Jun 3 2007
According to Canadian researchers children could inherit genetic damage from a father who smokes.
They say men who smoke risk damaging their sperm and that damage is passed on in the genes of his children.
The researchers with Health Canada conducted a study in mice and found that cigarette smoke caused changes in the DNA of their sperm cells; the researchers say such mutations, called germline mutations, are known to be permanent.
Dr. Carole Yauk, a research scientist in the Mutagenesis Section of Canada's Environmental and Occupational Toxicology Division, says if inherited, these mutations persist as irreversible changes in the genetic composition of offspring.
Dr. Yauk, who led the study, points out it is now common knowledge that mothers who smoke can harm their fetuses, and this study produces evidence that fathers can potentially damage offspring long before they even meet their future partners.
For the study Yauk and her colleagues at McMaster University, studied the stem cells that produce sperm in mice exposed to cigarette smoke for either six or 12 weeks.
Males, whether mouse or man, generate a constant supply of new sperm from self-renewing spermatogonial stem cells.
Yauk and her colleagues found that the rate of Ms6-hm mutations in the smoking mice were 1.4 times higher than that of non-smoking mice at six weeks, and 1.7 times that of non-smoking mice at 12 weeks.

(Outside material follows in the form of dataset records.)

Ran-binding protein 3
KEGG ortholog K15304
Symbol: RANBP3

[Pathways]
  Human T-cell leukemia virus 1 infection (map05166)

[Genes in model organisms]
  Homo sapiens (human): RANBP3
  Mus musculus (house mouse): Ranbp3
  Drosophila melanogaster (fruit fly): RanBP3
  Caenorhabditis elegans (nematode): ran-5
  Saccharomyces cerevisiae (budding yeast): YRB2
  Arabidopsis thaliana (thale cress): AT1G52380, AT3G15970
  Rattus norvegicus (rat): Ranbp3
  Danio rerio (zebrafish): ranbp3b, ranbp3a
  Schizosaccharomyces pombe (fission yeast): hba1
  Oryza sativa japonica (Japanese rice): 4338497

[Cross-references]
  COG: COG5171
  GO: 0031267

[References]
  Taura T et al. A member of the Ran-binding protein family, Yrb2p, is involved in nuclear protein export. Proc Natl Acad Sci U S A 95:7427-32 (1998) PMID:9636166
  Mueller L et al. Human RanBP3, a group of nuclear RanGTP binding proteins. FEBS Lett 427:330-6 (1998) PMID:9637251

The researchers say this suggests that damage is related to the duration of exposure, so the longer you smoke the more mutations accumulate and the more likely a potential effect may arise in the offspring.

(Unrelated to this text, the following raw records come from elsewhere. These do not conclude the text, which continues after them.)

Potential mechanisms involved in T helper type 17 (Th17) differentiation under T‐bet over‐expression conditions
T‐bet over‐expression regulates aryl hydrocarbon receptor‐mediated T helper type 17 differentiation through an interferon (IFN)γ‐independent pathway. M. Yokosawa, et al. Clin Exp Immunol. 2017 Apr;188(1):22-35. PMC5343350, F7

Schematic diagram of potential mechanisms involved in T helper type 17 (Th17) differentiation under T‐bet over‐expression conditions. (a) Interferon (IFN)‐γ‐dependent T‐bet suppression of Th17 differentiation. IFN‐γ signal transducer and activation of transcription‐1 (STAT‐1) signalling induces suppressor of cytokine signaling 3 (SOCS3) expression, inhibition of IL‐6/STAT‐3 and retinoic acid‐related orphan receptor (RORγt) expression, resulting in suppression of interleukin (IL)−17 production. (b) IFN‐γ‐independent T‐bet suppression of Th‐17 differentiation. T‐bet over‐expression regulates various transcription factors [RORγt, runt‐related transcription factor 1 (Runx‐1), I kappa B zeta (IκBζ), IFN regulatory factor 4 (IRF4) and aryl hydrocarbon receptor (AHR)], resulting in suppression of IL‐17 production. Our findings particularly support the possibility that the regulatory mechanism of Th17 differentiation might be due to the suppression of AHR.

Candidate Homo sapiens genes, from OCR of the figure and alias matching: IFNG, RUNX1, AHR, IRF4
# BRISC and BRCA1-A complex member 2 (gene BABAM2, UniProt Q9NXR7, HMDBP13806); also called BRCA1-A complex subunit BRE, BRCA1/BRCA2-containing complex subunit 45, Brain and reproductive organ-expressed protein

Organism: Homo sapiens
Specific function: Component of the BRCA1-A complex, a complex that specifically recognizes 'Lys-63'-linked ubiquitinated histones H2A and H2AX at DNA lesions sites, leading to target the BRCA1-BARD1 heterodimer to sites of DNA damage at double-strand breaks (DSBs). The BRCA1-A complex also possesses deubiquitinase activity that specifically removes 'Lys-63'-linked ubiquitin on histones H2A and H2AX (PubMed:17525341, PubMed:19261746, PubMed:19261749, PubMed:19261748). In the BRCA1-A complex, it acts as an adapter that bridges the interaction between BABAM1/NBA1 and the rest of the complex, thereby being required for the complex integrity and modulating the E3 ubiquitin ligase activity of the BRCA1-BARD1 heterodimer (PubMed:21282113, PubMed:19261748). Component of the BRISC complex, a multiprotein complex that specifically cleaves 'Lys-63'-linked ubiquitin in various substrates (PubMed:19214193, PubMed:24075985, PubMed:25283148, PubMed:26195665). Within the BRISC complex, acts as an adapter that bridges the interaction between BABAM1/NBA1 and the rest of the complex, thereby being required for the complex integrity (PubMed:21282113). The BRISC complex is required for normal mitotic spindle assembly and microtubule attachment to kinetochores via its role in deubiquitinating NUMA1 (PubMed:26195665). The BRISC complex plays a role in interferon signaling via its role in the deubiquitination of the interferon receptor IFNAR1; deubiquitination increases IFNAR1 activity by enhancing its stability and cell surface expression (PubMed:24075985). Down-regulates the response to bacterial lipopolysaccharide (LPS) via its role in IFNAR1 deubiquitination (PubMed:24075985). May play a role in homeostasis or cellular differentiation in cells of neural, epithelial and germline origins. May also act as a death receptor-associated anti-apoptotic protein, which inhibits the mitochondrial apoptotic pathway. May regulate TNF-alpha signaling through its interactions with TNFRSF1A; however these effects may be indirect (PubMed:15465831).
Domains: BRE (PF06113)

## Pathways
Homologous recombination (map03440)

## Associated metabolites
Lipopolysaccharide

## Gene Ontology
Biological process: signal transduction involved in G2 DNA damage checkpoint; chromatin organization; protein deubiquitination; positive regulation of DNA repair; double-strand break repair via nonhomologous end joining; double-strand break repair; response to ionizing radiation; cell division; cell cycle; negative regulation of apoptotic process; signal transduction; response to DNA damage stimulus; protein K63-linked deubiquitination; apoptotic process
Cellular component: cytosol; BRISC complex; BRCA1-A complex; nuclear ubiquitin ligase complex; nucleoplasm; nucleus; cytoplasm
Molecular function: tumor necrosis factor receptor binding; peroxisome targeting sequence binding; polyubiquitin binding

## References
PMID 14702039, PMID 15815621, PMID 15489334, PMID 19413330, PMID 14636569, PMID 15465831, PMID 20068231, PMID 22814378, PMID 23186163, PMID 21269460, PMID 22223895, PMID 24075985, PMID 19261749, PMID 19261746, PMID 19261748, PMID 25283148, PMID 26195665, PMID 11676476, PMID 19214193, PMID 21282113, PMID 7826398, PMID 17525341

The team now plan to study how altered DNA manifests itself in the children and grandchildren of male mice that are exposed to firsthand smoke.
They also plan to study the effects of secondhand smoke on male mice as well the possibility that the eggs of females are also affected by smoke.
The results of their study are published in the current issue of Cancer Research; the research was funded by the Canadian Regulatory System for Biotechnology and the Canadian Institutes of Health Research.